(Stored records)
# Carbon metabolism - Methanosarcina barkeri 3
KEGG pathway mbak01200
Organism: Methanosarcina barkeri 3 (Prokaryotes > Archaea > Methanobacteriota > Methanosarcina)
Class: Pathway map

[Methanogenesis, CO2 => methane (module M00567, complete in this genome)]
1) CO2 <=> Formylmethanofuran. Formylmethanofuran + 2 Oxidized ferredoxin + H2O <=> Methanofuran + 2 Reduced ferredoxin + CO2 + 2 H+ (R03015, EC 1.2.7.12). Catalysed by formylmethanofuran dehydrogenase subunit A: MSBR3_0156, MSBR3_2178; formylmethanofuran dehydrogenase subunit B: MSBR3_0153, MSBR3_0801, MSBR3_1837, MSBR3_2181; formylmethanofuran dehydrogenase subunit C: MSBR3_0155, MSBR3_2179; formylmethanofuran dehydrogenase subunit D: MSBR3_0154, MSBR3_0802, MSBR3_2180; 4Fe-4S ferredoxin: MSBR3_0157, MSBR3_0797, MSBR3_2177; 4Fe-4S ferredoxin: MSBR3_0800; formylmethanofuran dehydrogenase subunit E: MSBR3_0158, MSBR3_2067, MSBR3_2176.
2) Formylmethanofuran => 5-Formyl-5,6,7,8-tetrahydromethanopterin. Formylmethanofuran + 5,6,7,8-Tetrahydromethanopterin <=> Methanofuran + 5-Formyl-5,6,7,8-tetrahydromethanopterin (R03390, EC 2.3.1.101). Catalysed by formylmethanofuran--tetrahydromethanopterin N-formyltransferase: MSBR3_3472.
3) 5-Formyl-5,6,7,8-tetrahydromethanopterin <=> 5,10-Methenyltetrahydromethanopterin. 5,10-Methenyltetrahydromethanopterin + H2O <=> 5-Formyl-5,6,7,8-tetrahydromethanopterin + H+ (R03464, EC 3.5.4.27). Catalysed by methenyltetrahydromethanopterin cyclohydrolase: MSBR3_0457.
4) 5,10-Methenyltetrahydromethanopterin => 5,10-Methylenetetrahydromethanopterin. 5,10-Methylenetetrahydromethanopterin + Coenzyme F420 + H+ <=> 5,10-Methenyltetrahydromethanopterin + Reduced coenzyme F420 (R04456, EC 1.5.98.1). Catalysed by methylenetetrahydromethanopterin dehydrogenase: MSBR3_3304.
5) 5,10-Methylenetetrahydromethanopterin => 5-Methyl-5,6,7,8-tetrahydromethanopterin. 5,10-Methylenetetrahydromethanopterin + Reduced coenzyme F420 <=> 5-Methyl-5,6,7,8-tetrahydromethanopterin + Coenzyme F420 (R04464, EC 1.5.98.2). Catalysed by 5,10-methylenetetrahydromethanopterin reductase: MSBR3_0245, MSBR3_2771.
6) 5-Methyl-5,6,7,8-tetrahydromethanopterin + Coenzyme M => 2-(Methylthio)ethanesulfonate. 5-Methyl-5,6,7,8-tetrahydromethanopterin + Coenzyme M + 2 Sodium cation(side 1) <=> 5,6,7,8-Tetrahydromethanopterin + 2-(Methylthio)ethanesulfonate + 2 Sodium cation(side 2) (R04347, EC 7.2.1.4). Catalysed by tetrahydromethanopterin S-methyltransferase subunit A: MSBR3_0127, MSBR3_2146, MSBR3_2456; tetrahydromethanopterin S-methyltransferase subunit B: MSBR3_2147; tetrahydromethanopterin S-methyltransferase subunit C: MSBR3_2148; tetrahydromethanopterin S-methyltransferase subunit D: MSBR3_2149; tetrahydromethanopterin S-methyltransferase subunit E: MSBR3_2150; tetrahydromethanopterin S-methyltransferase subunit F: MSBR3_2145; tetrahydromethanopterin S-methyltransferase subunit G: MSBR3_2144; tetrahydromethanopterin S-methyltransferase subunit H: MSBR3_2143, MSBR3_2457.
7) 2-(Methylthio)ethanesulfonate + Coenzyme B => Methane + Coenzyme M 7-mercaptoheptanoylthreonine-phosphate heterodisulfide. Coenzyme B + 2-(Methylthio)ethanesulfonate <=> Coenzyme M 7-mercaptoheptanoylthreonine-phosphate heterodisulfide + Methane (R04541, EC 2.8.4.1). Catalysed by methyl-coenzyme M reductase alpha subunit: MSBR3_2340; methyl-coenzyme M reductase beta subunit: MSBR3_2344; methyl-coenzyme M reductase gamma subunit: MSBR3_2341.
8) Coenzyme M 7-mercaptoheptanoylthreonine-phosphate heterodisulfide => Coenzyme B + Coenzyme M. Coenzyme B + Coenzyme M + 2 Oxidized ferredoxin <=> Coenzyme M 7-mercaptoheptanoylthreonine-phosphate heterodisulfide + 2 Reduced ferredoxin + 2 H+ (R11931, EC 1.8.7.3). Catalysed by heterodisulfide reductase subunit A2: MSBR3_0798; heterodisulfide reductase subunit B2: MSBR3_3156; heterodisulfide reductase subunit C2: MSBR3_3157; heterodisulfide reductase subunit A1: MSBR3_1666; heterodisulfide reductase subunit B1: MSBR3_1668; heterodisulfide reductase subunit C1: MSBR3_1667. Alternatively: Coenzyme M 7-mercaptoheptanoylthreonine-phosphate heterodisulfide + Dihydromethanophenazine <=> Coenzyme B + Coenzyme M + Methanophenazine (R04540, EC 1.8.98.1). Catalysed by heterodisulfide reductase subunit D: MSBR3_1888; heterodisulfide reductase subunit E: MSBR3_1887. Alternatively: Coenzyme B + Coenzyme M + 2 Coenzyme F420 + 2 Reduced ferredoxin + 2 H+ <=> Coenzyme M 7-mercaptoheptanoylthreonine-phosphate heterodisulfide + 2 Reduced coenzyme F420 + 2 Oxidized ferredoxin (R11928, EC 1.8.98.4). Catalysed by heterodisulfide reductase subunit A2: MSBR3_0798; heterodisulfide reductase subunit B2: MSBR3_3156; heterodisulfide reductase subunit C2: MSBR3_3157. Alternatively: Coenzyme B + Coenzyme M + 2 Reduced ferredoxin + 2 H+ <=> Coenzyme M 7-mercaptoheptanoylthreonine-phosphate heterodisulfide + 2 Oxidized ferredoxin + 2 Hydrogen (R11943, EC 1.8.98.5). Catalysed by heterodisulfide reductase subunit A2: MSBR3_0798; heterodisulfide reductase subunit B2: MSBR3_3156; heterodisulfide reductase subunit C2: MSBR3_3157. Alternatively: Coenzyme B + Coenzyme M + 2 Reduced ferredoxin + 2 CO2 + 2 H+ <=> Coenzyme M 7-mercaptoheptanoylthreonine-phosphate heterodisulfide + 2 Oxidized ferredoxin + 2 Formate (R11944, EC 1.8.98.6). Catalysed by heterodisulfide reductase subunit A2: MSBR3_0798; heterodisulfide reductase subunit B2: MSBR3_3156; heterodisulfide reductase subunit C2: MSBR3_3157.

## Work order
Nothing should be returned except the lines from the first line of the data above through the line with "[Methanogenesis, CO2 =>", each one exact.

## Solution below
# Carbon metabolism - Methanosarcina barkeri 3
KEGG pathway mbak01200
Organism: Methanosarcina barkeri 3 (Prokaryotes > Archaea > Methanobacteriota > Methanosarcina)
Class: Pathway map

[Methanogenesis, CO2 => methane (module M00567, complete in this genome)]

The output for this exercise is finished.